In the next step of the query tree, a filter was added for 403. Now we can see the source IP addresses of the unauthorized requests from anonymous users. The suspicious IP list has already been started here, where they were added as artifacts.
With the query tree, we can easily access the cached searches to explore the data. We can compare with the 200 requests or change the timeframe and rerun queries to gather more data. This allows for horizontal searching throughout different data sources, and the queries are automatically saved as new branches and nodes.
Now that we know there is unauthorized activity, we want to look at database integrity. Along with these suspicious requests, we should also look at the span data. This was created in a new query tree.
The net was cast wide to view all of the span data, then narrowed down to the span data not found in our other log data. Again, to focus on the important data, the fields were limited to the databases involved, the system, name, operation, and the statement. The nulls are filtered out, and now we can focus on data that relates to a database system.
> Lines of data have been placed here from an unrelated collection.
# Microbial metabolism in diverse environments - Dendrobium catenatum (part 2 of 2)
KEGG pathway dct01120
Organism: Dendrobium catenatum (Eukaryotes > Plants > Monocots > Orchid family)

[Further reactions]
L-Glutamate <=> 4-Aminobutanoate. L-Glutamate <=> 4-Aminobutanoate + CO2 (R00261, EC 4.1.1.15). Catalysed by glutamate decarboxylase: 110096079, 110109915, 110111573.
4-Aminobutanoate <=> Succinate semialdehyde. 4-Aminobutanoate + Pyruvate <=> Succinate semialdehyde + L-Alanine (R10178, EC 2.6.1.96). Catalysed by 4-aminobutyrate---pyruvate transaminase: 110109905.
L-Glutamate <=> L-Glutamyl-tRNA(Glu). tRNA(Glu) + L-Glutamate + ATP <=> L-Glutamyl-tRNA(Glu) + Diphosphate + AMP (R05578, EC 6.1.1.17). Catalysed by glutamyl-tRNA synthetase: 110093340, 110101242.
L-Glutamyl-tRNA(Glu) <=> (S)-4-Amino-5-oxopentanoate. L-Glutamyl-tRNA(Glu) + NADPH + H+ <=> (S)-4-Amino-5-oxopentanoate + tRNA(Glu) + NADP+ (R04109, EC 1.2.1.70). Catalysed by glutamyl-tRNA reductase: 110113193.
(S)-4-Amino-5-oxopentanoate <=> 5-Aminolevulinate. 5-Aminolevulinate <=> (S)-4-Amino-5-oxopentanoate (R02272, EC 5.4.3.8). Catalysed by glutamate-1-semialdehyde 2,1-aminomutase: 110107633.
5-Aminolevulinate <=> Porphobilinogen. 2 5-Aminolevulinate <=> Porphobilinogen + 2 H2O (R00036, EC 4.2.1.24). Catalysed by porphobilinogen synthase: 110109280.
Porphobilinogen <=> Hydroxymethylbilane. 4 Porphobilinogen + H2O <=> Hydroxymethylbilane + 4 Ammonia (R00084, EC 2.5.1.61). Catalysed by hydroxymethylbilane synthase: 110109867.
Hydroxymethylbilane <=> Uroporphyrinogen III. Hydroxymethylbilane <=> Uroporphyrinogen III + H2O (R03165, EC 4.2.1.75). Catalysed by uroporphyrinogen-III synthase: 110114105.
Uroporphyrinogen III <=> Precorrin 2. 2 S-Adenosyl-L-methionine + Uroporphyrinogen III <=> 2 S-Adenosyl-L-homocysteine + Precorrin 2 (R03194, EC 2.1.1.107). Catalysed by uroporphyrin-III C-methyltransferase: 110098717.
Isocitrate <=> 2-Oxoglutarate. Isocitrate + NAD+ <=> 2-Oxoglutarate + CO2 + NADH + H+ (R00709, EC 1.1.1.41). Catalysed by isocitrate dehydrogenase (NAD+): 110093215, 110102007, 110114030.
3-Phospho-D-glycerate <=> 3-Phosphonooxypyruvate. 3-Phospho-D-glycerate + NAD+ <=> 3-Phosphonooxypyruvate + NADH + H+ (R01513, EC 1.1.1.95). Catalysed by D-3-phosphoglycerate dehydrogenase / 2-oxoglutarate reductase: 110096817.
D-Fructose 6-phosphate <=> D-Fructose 1,6-bisphosphate. Diphosphate + D-Fructose 6-phosphate <=> Orthophosphate + D-Fructose 1,6-bisphosphate (R00764, EC 2.7.1.90). Catalysed by diphosphate-dependent phosphofructokinase: 110098534, 110099446, 110107399, 110109993, 110111698.
D-Ribose 5-phosphate <=> 5-Phospho-alpha-D-ribose 1-diphosphate. ATP + D-Ribose 5-phosphate <=> AMP + 5-Phospho-alpha-D-ribose 1-diphosphate (R01049, EC 2.7.6.1). Catalysed by ribose-phosphate pyrophosphokinase: 110114247.
L-Pipecolate <=> (S)-2,3,4,5-Tetrahydropyridine-2-carboxylate. L-Pipecolate + Oxygen <=> (S)-2,3,4,5-Tetrahydropyridine-2-carboxylate + Hydrogen peroxide (R02204, EC 1.5.3.7). Catalysed by sarcosine oxidase / L-pipecolate oxidase: 110093473, 110110148.
L-2-Aminoadipate 6-semialdehyde <=> L-2-Aminoadipate. L-2-Aminoadipate 6-semialdehyde + NAD+ + H2O <=> L-2-Aminoadipate + NADH + H+ (R03102, EC 1.2.1.31). Catalysed by aldehyde dehydrogenase family 7 member A1: 110096635.
L-2-Aminoadipate 6-semialdehyde <=> L-2-Aminoadipate. L-2-Aminoadipate 6-semialdehyde + NADP+ + H2O <=> L-2-Aminoadipate + NADPH + H+ (R03103, EC 1.2.1.31). Catalysed by aldehyde dehydrogenase family 7 member A1: 110096635.
L-Serine <=> O-Acetyl-L-serine. L-Serine + Acetyl-CoA <=> O-Acetyl-L-serine + CoA (R00586, EC 2.3.1.30). Catalysed by serine O-acetyltransferase: 110097718, 110100406, 110104691, 110110894.
Hydrogen sulfide + O-Acetyl-L-serine <=> Acetate + L-Cysteine. O-Acetyl-L-serine + Hydrogen sulfide <=> L-Cysteine + Acetate (R00897, EC 2.5.1.47). Catalysed by cysteine synthase: 110094379, 110101471, 110103299, 110113840; L-3-cyanoalanine synthase/ cysteine synthase: 110097663.
## Further reactions
Acetyl-CoA => Malonyl-CoA. ATP + Acetyl-CoA + HCO3- <=> ADP + Orthophosphate + Malonyl-CoA (R00742, EC 6.4.1.2). Catalysed by acetyl-CoA carboxylase, biotin carboxylase subunit: 131068520; acetyl-CoA carboxylase carboxyl transferase subunit beta: 131027158, 131047010.
Acetoacetyl-CoA <=> Acetyl-CoA. 2 Acetyl-CoA <=> CoA + Acetoacetyl-CoA (R00238, EC 2.3.1.9). Catalysed by acetyl-CoA C-acetyltransferase: 131047994, 131068315.
CO2 + D-Ribulose 1,5-bisphosphate => 3-Phospho-D-glycerate. D-Ribulose 1,5-bisphosphate + CO2 + H2O <=> 2 3-Phospho-D-glycerate (R00024, EC 4.1.1.39). Catalysed by ribulose-bisphosphate carboxylase large chain: 131875852.
Sedoheptulose 1,7-bisphosphate => Sedoheptulose 7-phosphate. Sedoheptulose 1,7-bisphosphate + H2O <=> Sedoheptulose 7-phosphate + Orthophosphate (R01845, EC 3.1.3.37). Catalysed by sedoheptulose-bisphosphatase: 131042141.
D-Ribose 5-phosphate <=> D-Ribulose 5-phosphate (R01056, EC 5.3.1.6). Catalysed by ribose 5-phosphate isomerase A: 131061408.
D-Ribulose 5-phosphate => D-Ribulose 1,5-bisphosphate. ATP + D-Ribulose 5-phosphate <=> ADP + D-Ribulose 1,5-bisphosphate (R01523, EC 2.7.1.19). Catalysed by phosphoribulokinase: 131069384.
Acetate => Acetyl-CoA. ATP + Acetate + CoA <=> AMP + Diphosphate + Acetyl-CoA (R00235, EC 6.2.1.1). Catalysed by acetate/butyrate---CoA ligase: 131048509.
Formate + Tetrahydrofolate => 10-Formyltetrahydrofolate. Tetrahydrofolate + Formate + ATP <=> ADP + Orthophosphate + 10-Formyltetrahydrofolate (R00943, EC 6.3.4.3). Catalysed by formate--tetrahydrofolate ligase: 131064882.
5,10-Methylenetetrahydrofolate => 5-Methyltetrahydrofolate. 5-Methyltetrahydrofolate + NAD+ <=> 5,10-Methylenetetrahydrofolate + NADH + H+ (R07168, EC 1.5.1.54). Catalysed by methylenetetrahydrofolate reductase (NADH): 131049088.
Oxaloacetate => Phosphoenolpyruvate. ATP + Oxaloacetate <=> ADP + Phosphoenolpyruvate + CO2 (R00341, EC 4.1.1.49). Catalysed by phosphoenolpyruvate carboxykinase (ATP): 131045550, 131068066.
[Protein]-S8-aminomethyldihydrolipoyllysine + Tetrahydrofolate <=> Dihydrolipoylprotein + 5,10-Methylenetetrahydrofolate + Ammonia (R04125, EC 2.1.2.10). Catalysed by glycine cleavage system T protein (aminomethyltransferase): 131073948.
2-Oxoglutarate <=> L-Glutamate. L-Glutamate + NADP+ + H2O <=> 2-Oxoglutarate + Ammonia + NADPH + H+ (R00248, EC 1.4.1.3). Catalysed by glutamate dehydrogenase (NAD(P)+): 131075674.
(S)-Malate <=> Acetyl-CoA + Glyoxylate. (S)-Malate + CoA <=> Acetyl-CoA + H2O + Glyoxylate (R00472, EC 2.3.3.9). Catalysed by malate synthase: 131028953.
Pyruvate => Acetyl-CoA. Pyruvate + CoA + NAD+ <=> Acetyl-CoA + CO2 + NADH + H+ (R00209, EC 1.2.1.104). Catalysed by pyruvate dehydrogenase E1 component subunit alpha: 131046318, 131051057, 131063954; pyruvate dehydrogenase E1 component subunit beta: 131046353; pyruvate dehydrogenase E2 component (dihydrolipoyllysine-residue acetyltransferase): 131035274, 131061023.
Butanoyl-CoA => Crotonoyl-CoA. Butanoyl-CoA + FAD <=> FADH2 + Crotonoyl-CoA (R01175, EC 1.3.3.6). Catalysed by acyl-CoA oxidase: 131040223, 131075658.
D-Glyceraldehyde 3-phosphate => 3-Phospho-D-glycerate. D-Glyceraldehyde 3-phosphate + NADP+ + H2O <=> 3-Phospho-D-glycerate + NADPH + H+ (R01058, EC 1.2.1.9). Catalysed by glyceraldehyde-3-phosphate dehydrogenase (NADP+): 131076130.
alpha-D-Glucose 6-phosphate <=> beta-D-Fructose 6-phosphate (R02740, EC 5.3.1.9). Catalysed by glucose-6-phosphate isomerase: 131054810.
Formate => CO2. Formate + NAD+ <=> H+ + CO2 + NADH (R00519, EC 1.17.1.9). Catalysed by formate dehydrogenase: 131054349.
D-Gluconic acid => 6-Phospho-D-gluconate. ATP + D-Gluconic acid <=> ADP + 6-Phospho-D-gluconate (R01737, EC 2.7.1.12). Catalysed by gluconokinase: 131038051.
Formaldehyde => Formate. S-Formylglutathione + H2O <=> Formate + Glutathione (R00527, EC 3.1.2.12). Catalysed by S-formylglutathione hydrolase: 131047644.
Formaldehyde => Formate. S-(Hydroxymethyl)glutathione + NAD+ <=> S-Formylglutathione + NADH + H+ (R06983, EC 1.1.1.284). Catalysed by S-(hydroxymethyl)glutathione dehydrogenase / alcohol dehydrogenase: 131029928, 131858769.

## Modules complete in this genome
Cysteine biosynthesis, serine => cysteine (M00021)
Citrate cycle, first carbon oxidation, oxaloacetate => 2-oxoglutarate (M00010)
Glyoxylate cycle (M00012)
Glycolysis, core module involving three-carbon compounds (M00002)
Glycolysis (Embden-Meyerhof pathway), glucose => pyruvate (M00001)
Pentose phosphate pathway, non-oxidative phase, fructose-6P => ribose-5P (M00007)
C4-dicarboxylic acid cycle, phosphoenolpyruvate carboxykinase type (M00170)
C4-dicarboxylic acid cycle, NAD - malic enzyme type (M00171)
C4-dicarboxylic acid cycle, NADP - malic enzyme type (M00172)
CAM (Crassulacean acid metabolism), dark (M00168)
CAM (Crassulacean acid metabolism), light (M00169)
One subsystem of Pseudomonas_aeruginosa_SPT18_SEED_model (liaochen1988/Source_code_for_Pseudomonas_Metabolomics_Paper), a genome-scale metabolic model of Pseudomonas aeruginosa: 14 reactions and 18 genes.
The model file names no subsystems; reactions are grouped by the subsystem or pathway that their identifiers have in BiGG, VMH, KEGG or MetaCyc.

- 2,4-Dihydroxyhept-2-enedioate → Pyruvate + 4-Oxobutanoate in the cytosol_0. rxn01203 (EC 4.1.2.-), encoded by fig|287.6646.peg.900.
- O2 + Homogentisate ⇌ H+ + 4-Maleylacetoacetate in the cytosol_0. Homogentisate:oxygen 1,2-oxidoreductase (decyclizing) (EC 1.13.11.5), encoded by fig|287.6646.peg.3605.
- NADH + O2 + H+ + 3-Hydroxyphenylacetate → H2O + NAD + Homoprotocatechuate in the cytosol_0. 3-Hydroxyphenylacetate,NADH:oxygen oxidoreductase (3-hydroxylating) (EC 1.14.13.3, 1.14.14.9), encoded by fig|287.6646.peg.940 or fig|287.6646.peg.3295.
- O2 + Homoprotocatechuate → H+ + 5-Carboxymethyl-2-hydroxymuconic semialdehyde in the cytosol_0. 3,4-Dihydroxyphenylacetate:oxygen 2,3-oxidoreductase (decyclizing) (EC 1.13.11.15), encoded by fig|287.6646.peg.904 or fig|287.6646.peg.904.
- H2O + NAD + 5-Carboxymethyl-2-hydroxymuconic semialdehyde → NADH + 2 H+ + 5-Carboxymethyl-2-hydroxymuconate in the cytosol_0. 5-carboxymethyl-2-hydroxymuconic-semialdehyde:NAD+ oxidoreductase (EC 1.1.1.312, 1.2.1.45, 1.2.1.60), encoded by fig|287.6646.peg.905.
- 5-Carboxymethyl-2-hydroxymuconate ⇌ 5-Carboxy-2-oxohept-3-enedioate in the cytosol_0. 5 Carboxymethyl 2 hydroxymuconate delta2 delta4 2 oxo delta3 isomerase (EC 5.3.3.10), encoded by fig|287.6646.peg.903.
- H+ + 5-Carboxy-2-oxohept-3-enedioate → CO2 + 2-Hydroxyhepta-2,4-dienedioate in the cytosol_0. 5-Oxopent-3-ene-1,2,5-tricarboxylate carboxy-lyase (EC 4.1.1.68), encoded by fig|287.6646.peg.907.
- 2-Hydroxyhepta-2,4-dienedioate → 2-Oxohept-3-enedioate in the cytosol_0. rxn02885 (EC 5.3.2.M1, 5.3.3.-), encoded by fig|287.6646.peg.906.
- H+ + L-Tyrosine → CO2 + Tyramine in the cytosol_0. L tyrosine carboxy lyase tyramine forming (EC 4.1.1.25, 4.1.1.28), encoded by fig|287.6646.peg.1395.
- 2,4-Dihydroxyhept-2-enedioate → H2O + 2-Oxohept-3-enedioate in the cytosol_0. rxn02883 (EC 4.2.1.-), encoded by fig|287.6646.peg.901.
- NADH + O2 + H+ + 4-Hydroxyphenylacetate → H2O + NAD + Homoprotocatechuate in the cytosol_0. 4-hydroxyphenylacetate,NADH:oxygen oxidoreductase (3-hydroxylating) (EC 1.14.13.3, 1.14.14.9), encoded by fig|287.6646.peg.3295 or fig|287.6646.peg.940.
- H+ + L-Dopa ⇌ CO2 + Dopamine in the cytosol_0. 3 4 Dihydroxy L phenylalanine carboxy lyase (EC 4.1.1.25, 4.1.1.28), encoded by fig|287.6646.peg.1395.
- O2 + Gentisate ⇌ H+ + Maleylpyruvate in the cytosol_0. Gentisate:oxygen 1,2-oxidoreductase (decyclizing) (EC 1.13.11.4), encoded by fig|287.6646.peg.3064.
- NAD + 3,4-Dihydroxyphenylethyleneglycol ⇌ NADH + H+ + 3,4-Dihydroxymandelaldehyde in the cytosol_0. 3,4-Dihydroxyphenylethyleneglycol:NAD+ oxidoreductase (EC 1.1.1.1), encoded by fig|287.6646.peg.4606 or fig|287.6646.peg.3275 or fig|287.6646.peg.3623 or fig|287.6646.peg.6466 or fig|287.6646.peg.6187 or fig|287.6646.peg.3486.

Genes: fig|287.6646.peg.906, fig|287.6646.peg.900, fig|287.6646.peg.3605, fig|287.6646.peg.903, fig|287.6646.peg.904, fig|287.6646.peg.905, fig|287.6646.peg.940, fig|287.6646.peg.3295, fig|287.6646.peg.1395, fig|287.6646.peg.901, fig|287.6646.peg.3064, fig|287.6646.peg.907, fig|287.6646.peg.4606, fig|287.6646.peg.3275, fig|287.6646.peg.3623, fig|287.6646.peg.6466, fig|287.6646.peg.6187, fig|287.6646.peg.3486

Subsystem: Tyrosine metabolism
Amino acids and related molecules in an organism or community that the file does not name
Subsystem of LF_bin_17_pep (JianfengLiu1/Biohydrogen_GEMs_iMeta), a genome-scale metabolic model of an organism or community that the file does not name. It holds 7 reactions and 4 genes.
The model file names no subsystems; reactions are grouped by the subsystem or pathway that their identifiers have in BiGG, VMH, KEGG or MetaCyc.

1. Acetylornithine deacetylase, EC 3.5.1.14, 3.5.1.16
   N2-Acetyl-L-ornithine + H2O → Acetate + L Ornithine  (cytosol)

2. Ornithine carbamoyltransferase, EC 2.1.3.3
   Carbamoyl phosphate + L Ornithine ⇌ L-Citrulline + H+ + Phosphate  (cytosol)
   Genes: LF_bin_17_GM000281

3. Histidinol phosphate transaminase, EC 2.6.1.9
   L-Glutamate + 3-(Imidazol-4-yl)-2-oxopropyl phosphate ⇌ 2-Oxoglutarate + L-Histidinol phosphate  (cytosol)
   Genes: LF_bin_17_GM000991

4. L methionine R oxide reductase  trdrd
   L methionine R oxide + Reduced thioredoxin → H2O + L-Methionine + Oxidized thioredoxin  (cytosol)

5. L methionine S oxide reductase  trdrd, EC 1.8.4.13, 1.8.4.14
   L Methionine S oxide + Reduced thioredoxin → H2O + L-Methionine + Oxidized thioredoxin  (cytosol)

6. Phosphoribosyl AMP cyclohydrolase, EC 3.5.4.19
   H2O + 1-(5-Phosphoribosyl)-AMP → 1-(5-Phosphoribosyl)-5-[(5-phosphoribosylamino)methylideneamino]imidazole-4-carboxamide  (cytosol)
   Genes: LF_bin_17_GM000819

7. 2 keto 4 methylthiobutyrate transamination
   2-keto-4-methylthiobutyrate + L-Aspartate → L-Methionine + Oxaloacetate  (cytosol)
   Genes: LF_bin_17_GM001664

There are MongoDB, MySQL, Oracle, and Redis queries. Let’s look through these and see if we can identify any issues. There are “finds” for Mongo, but those look benign. Here are some statements that are making inserts into permissions, which could be a concern. Is it internal work being done or is it nefarious? This is something we should follow up on. Let’s get the database service and add a note to check into it later.
These events can be filtered by the Dynatrace entity to take a closer look at the service. This shows that several events made the same insert statement. This observability data has narrowed our focus to something that could be an indicator of an attack.
Moving within the query tree, we can expand beyond database activity and broaden the scope to include the http POSTS and GETS. Now we can start to look for specific objects, such as the http methods, and target them.
If we pull out a trace ID, we can see a correlation across full transactions because the spans align based on the trace id or entity service. Filter by that entity service we noted and clean up nulls from the http targets. Looking at specific entity data for that service using the same trace ID, we see that most of it looks benign.
However, this one is accessing jsp reports. If we search online, we find “reports dot jsp” isn’t something an external user should be posting or getting. A Godzilla web shell is associated with the attack, which is an incredibly destructive attack.
Using all this observability data together with traced attributes across logs and events, we’re able to drill down through the service and host levels to pinpoint the problem which is a Godzilla web shell present in our environment.